Baha Mar staff told: ‘Take it or leave it’

By NEIL HARTNELL

Tribune Business Editor

nhartnell@tribunemedia.net

Baha Mar’s 2,000-plus former employees have been bluntly informed that their end-September payouts will be made on a “take it or leave it basis”, with little room for them to dispute the compensation offered.

The five-person creditor payout committee confirmed this hardline stance in a new ‘frequently asked questions’ posting to its website, which said it “intended” to ensure “all amounts” due to former Baha Mar staff were paid.

The committee’s latest posting said the sums that will be offered, and paid, to ex-Baha Mar staff at month’s end will be based on the amounts shown as owing to them by their employment records up to end-October 2015.

“The committee’s intention is to ensure that all amounts due to employees will be paid,” its ‘frequently asked question’ posting said.

“We will certainly consider correcting the settlement sum offered to you if there has been a mistake. However, please do note that while we are happy to discuss your case, you have no legal entitlement to any funds that the committee is administering, and the offer that will be made to you is on a ‘take it or leave it’ basis.”

This leaves former Baha Mar staff with little doubt as to where they stand - that they will have little to no choice to accept what is offered to them, and there is virtually no room to dispute or negotiate what they are offered.
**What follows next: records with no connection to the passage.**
Boundary reactions, extracellular space, both ways: Gemfibrozil M2 (Benzyl Alcohol Metabolite); Gemfibrozil M3 (Benzoic Acid Metabolite); M3 Glucuronide; M2 Glucuronide; M1 Glucuronide; Guanosine; glucuronide-thiomethyl-acetaminophen conjugate; proton; Hydrogen; Water; Hexadecanoate (n-C16:0); hexanesulfonate; Hg2+; L-histidine; Hesperetin; Hesperetin 3,7-Diglucuronide; Hesperetin 3-O-Glucuronide (Aglycone Of Hesperidin); Hesperetin 3-O-Sulfate; Hesperetin 3-O-Glucuronide 7-Sulfate; Hesperetin 7-O-Glucuronide (Aglycone Of Hesperidin); Hesperetin 7-O-Sulfate; Hesperetin 7-O-Glucuronide 3-Sulfate; Hypoxanthine; ibuprofen-S; ibuprofen acyl glucuronide; L-Idonate; L-isoleucine; Indomethacin; Indomethacin Glucuronide; indole-3-acetate; Indole; Inosine; Indinavir; Indanyl Glucuronide M1; Isethionic acid; Isoniazid; Isosorbide 5-Mononitrate; Isosorbide 5-Mononitrate 2-Beta-D-Glucuronide; potassium; Ketoprofen (2-(3-Benzoylphenyl)Propionic Acid); Ketoprofen Glucuronide; D-lactate; L-lactate; Lactulose; Lactose; L-leucine; Losartan-E3174/ losartan-M6; Losartan; Losartan-N1-glucuronide; Losartan-M4 (glucuronide derivative); Losartan-N2-glucuronide / Losartan-M7; L-lysine; L-malate; Maltose; Maltohexaose; maltotriose; D-Mannose; D-Mannose 6-phosphate; mannotriose (beta-1,4); Midazolam; Midazolam Glucuronide; Midazolam-Glucuronide; methanol; D-Methionine; L-methionine; L-methionyl-L-alanine; L-methionine-R-sulfoxide; L-Methionine Sulfoxide; magnesium; Misonidazole; Misonidazole Glucuronide; Mn2+; D-Mannitol; 3-(n-Morpholino)Propanesulfonic Acid; Menaquinone 7; Menaquinone 8; Morphine; Morphine 3-Glucuronide; Morphine 6-Glucuronide; methanesulfonate; Metronidazole; Metronidazole Beta-D-Glucuronide; Sodium; Nicotinate; Nicotinamide; Nitrosochloramphenicol; Ammonium; NMN; Nitrite; Nitrate; Nisoldipine (M5); Nisoldipine (M5) Glucuronide; Norverapamil; Norverapamil Glucuronide; Nitrazepam, Benzalin, Neozepam; O2; octadecanoate (n-C18:0); O-Desmethylepigalantamine; O-Desmethylepigalantamine Glucuronide; O-Desmethylgalantamine; O-Desmethylgalantamine Glucuronide; Etravarine Monohydroxylated (M1, M2, M3); Etravarine Monohydroxylated Glucuronide (M7); P-Hydroxyphenobarbital; Phenobarbital O-Glucuronide; Ornithine; oxalate(2-); phenylacetate; Lead; p-Cresol; L-phenylalanine; Protoheme; p-hydroxyphenylpropionic acid; 3-(3-Hydroxyphenyl)Propionate Glucuronide; Phenacetin Glucuronide; hydrogenphosphate; Pimelate; (R)-Pantothenate; Propionate; Diphosphate; Phenylpropanoate; L-proline; Probenecid; Probenecid Acyl Beta-D-Glucuronide; Prontosil; Prontosil Glucuronide; Propranolol; Propranolol Glucuronide; Paroxetine Mi; Paroxetine Mii; Paroxetine Mii Glucuronide; Paroxetine Mi Glucuronide; Putrescine; pitavastatin; pitavastatin-glucuronide; pravastatin; pravastatin glucuronide; Pyridoxamine; Pyridoxal; Pyridoxine; R406; Lactam N-Glucuronide Of R406; R529; Glucuronide R529; R788 (Fostamatinib); Regorafenib; regorafenib-N-ß-glucuronide; Repaglinide; Repaglinide Acyl-Beta-D-Glucuronide; D-ribose.
Boundary reactions, extracellular space, both ways: Riboflavin; L-Rhamnose; SKF 104557 (N-Despropyl Ropinirole); SKF 104557 Carbamyl Glucuronide; SKF 96990; SKF 96990 Glucuronide; Hydroxy Ropinirole; SKF 89124 Glucuronide; rosuvastatin; rosuvastatin-glucuronide; Salicin; Sb-611855 (Intermediate Of M3); Sb_Y (Intermediate Of M4); D-glucitol; SCH 488128; SCH 57871; SCH 57871 Glucuronide; selenate; selenite; D-serine; L-serine; Nw 1689 (N-Dealkylated Safinamide); Nw 1689 Acyl Glucuronide; Sulfathiazole; Sulfathiazole Glucuronide; Siroheme; simvastatin-acyl-glucuronide; 2-Sulfamoylacetylphenol; 2-Sulfamoylacetylphenol Glucuronide; simvastatin dihydroxy acid form; SN-38; SN38 glucuronide; sulfate; Spermidine; Sulfinpyrazone; Sulfinpyrazone Glucuronide; Sulfinpyrazone Sulfone; Sulfinpyrazone Sulfone Glucuronide; Sitagliptin; Sitagliptin M3 (Ether Glucuronide Conjugate Of A Hydroxylated Derivative); Sitagliptin M4 (N-Carbomyl Glucuronide Conjugate); Stachyose; Succinate; Sucrose; sulfoacetate; D-Tagaturonate; N-(2-Methyl-3-Chlorophenyl)-Anthranilic Acid; Taurine; taurocholate; taurochenodeoxycholate; Taurodeoxycholic acid; Troglitazone; Troglitazone Glucuronide; 5,6,7,8-Tetrahydrofolate; Thiamin; L-threonine; thiomethyl-sulphoxide-conjugate-acetaminophen; Thymidine; Tolfenamic Acid; Tolfenamic Acid 1A; Tolfenamic Acid 1B; Tolfenamic Acid 1X; Tolfenamic Acid 2; Tolfenamic Acid 2A; Tolfenamic Acid 3; Tolfenamic Acid 4; N-(2-Hydroxymethyl-3-Chlorophenyl)-Anthranilic Acid; N-(2-Hydroxymethyl-3-Chloro-4-Hydroxyphenyl)-Anthranilic Acid; N-(2-Formyl-3-Chlorophenyl) Anthranilic Acid; N-(2-Methyl-3- Chloro-4-Hydroxyphenyl)-Anthranilic Acid; Tolfenamic Acid M4A; N-(2-Methyl-3-Chloro-5-Hydroxyphenyl)-Anthranilic Acid; Tolfenamic Acid M5A; Tolfenamic Acid M5B; N-(2-Carboxy-3-Chlorophenyl)-Anthranilic Acid; N-(2-Methyl-3-Chloro-4-Metoxyphenyl)-Anthranilic Acid; Telmisartan; Telmisartan Glucuronide; trimethylamine; thiomethyl-conjugate-acetaminophen; Trimethylamine N-oxide; Tolcapone; Tolcapone N-Acetyl Amino Metabolite; Tolcapone N-Acetyl Amino Glucuronide; Tolcapone Amine Derivative; Tolcapone Amine Glucuronide; Tolcapone 3-Beta-D-Glucuronide; Tempol 1-O-Glucuronide And 4-O-Glucoside; Tempol 4-O-Glucoside; Tempol 4-O-Glucuronide; Tempol Hydroxylamine; Trehalose; L-tryptophan; thiomethyl-sulphoxide-acetaminophen-glucuronide; thiosulfate(2-); tetradecanoate (n-C14:0); L-tyrosine; uracil; Uridine; L-valine; Xanthine; aldehydo-D-xylose; Zinc.

Subsystem: Exchange/demand reaction
Model Exported from COBRA Toolbox (hongzhonglu/yeast_GEM_multi_omics_analysis): Pyruvate metabolism
Organism: Saccharomyces cerevisiae S288C
15 reactions and 17 genes.

- acetate + ATP + coenzyme A => acetyl-CoA + AMP + diphosphate in the cytoplasm. acetyl-CoA synthetase, encoded by ACS1 [YAL054C] or ACS2 [YLR153C].
- acetate + ATP + coenzyme A => acetyl-CoA + AMP + diphosphate in the cytoplasm. acetyl-CoA synthetase nuclear, encoded by ACS2 [YLR153C].
- 2-oxoglutarate + acetyl-CoA + H2O => coenzyme A + H+ + homocitrate in the cytoplasm. homocitrate synthase, encoded by LYS21 [YDL131W] or LYS20 [YDL182W]. MetaNetX ID curated (PR #220)
- H+ + methylglyoxal + NADPH => (S)-lactaldehyde + NADP(+) in the cytoplasm. L-lactaldehyde:NADP+ 1-oxidoreductase, encoded by GRE3 [YHR104W] or GRE2 [YOL151W].
- (S)-malate + NAD => carbon dioxide + NADH + pyruvate in the cytoplasm. malic enzyme (NAD), encoded by MAE1 [YKL029C].
- pyruvate + 2-hydroxyglutarate => (R)-lactate + 2-oxoglutarate in the cytoplasm. (R)-2-hydroxyglutarate:pyruvate oxidoreductase, encoded by DLD2 [YDL178W] or DLD3 [YEL071W].
- (R)-lactate + 2 ferricytochrome c => 2 ferrocytochrome c + pyruvate in the cytoplasm. (R)-lactate:ferricytochrome-c 2-oxidoreductase, encoded by (DLD2 [YDL178W] and CYC7 [YEL039C]) or (DLD2 [YDL178W] and CYC1 [YJR048W]). MetaNetX ID curated (PR #220)
- 2-oxoglutarate + acetyl-CoA + H2O => coenzyme A + H+ + homocitrate in the cytoplasm. homocitrate synthase, encoded by LYS21 [YDL131W] or LYS20 [YDL182W]. MetaNetX ID curated (PR #220)
- (S)-malate + NADP(+) => carbon dioxide + NADPH + pyruvate in the cytoplasm. malic enzyme (NADP), encoded by MAE1 [YKL029C].
- (R)-lactate + 2 ferricytochrome c => 2 ferrocytochrome c + pyruvate in the cytoplasm. (R)-lactate:ferricytochrome-c 2-oxidoreductase, encoded by (DLD1 [YDL174C] and CYC7 [YEL039C]) or (DLD1 [YDL174C] and CYC1 [YJR048W]) or (CYC7 [YEL039C] and DLD3 [YEL071W]) or (DLD3 [YEL071W] and CYC1 [YJR048W]). MetaNetX ID curated (PR #220)
- ATP + bicarbonate + pyruvate => ADP + H+ + oxaloacetate + phosphate in the cytoplasm. pyruvate carboxylase, encoded by PYC2 [YBR218C] or PYC1 [YGL062W].
- acetyl-CoA + H2O => acetate + coenzyme A + H+ in the cytoplasm. acetyl-CoA hydrolase, encoded by ACH1 [YBL015W].
- acetate + succinyl-CoA <=> acetyl-CoA + succinate in the cytoplasm. succinyl-CoA:acetate CoA transferase, encoded by ACH1 [YBL015W].
- (R)-S-lactoylglutathione + H2O => (R)-lactate + glutathione + H+ in the cytoplasm. hydroxyacylglutathione hydrolase, encoded by GLO2 [YDR272W].
- glutathione + methylglyoxal => (R)-S-lactoylglutathione in the cytoplasm. lactoylglutathione lyase, encoded by GLO1 [YML004C].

The creditor committee also warned the ex-employees that while they could reject its payout offer, and take action against their former employer, this was “unlikely to result in a material payment to you”.

This, as its posting helpfully explains later, is because their former employer, Baha Mar Ltd, is insolvent and has no assets to pay any of its debts or bills - a situation that effectively forces ex-staff to accept their offer.

James Smith, the former minister of state for finance who is chairing the creditor payout committee, told Tribune Business yesterday that there was “a high probability” that former Baha Mar staff would receive 100 per cent of what was due to them.

He added that the payouts would include due severance pay (as stipulated by the Employment Act) and any outstanding salaries, plus payments in lieu of notice and outstanding National Insurance Board (NIB) contributions.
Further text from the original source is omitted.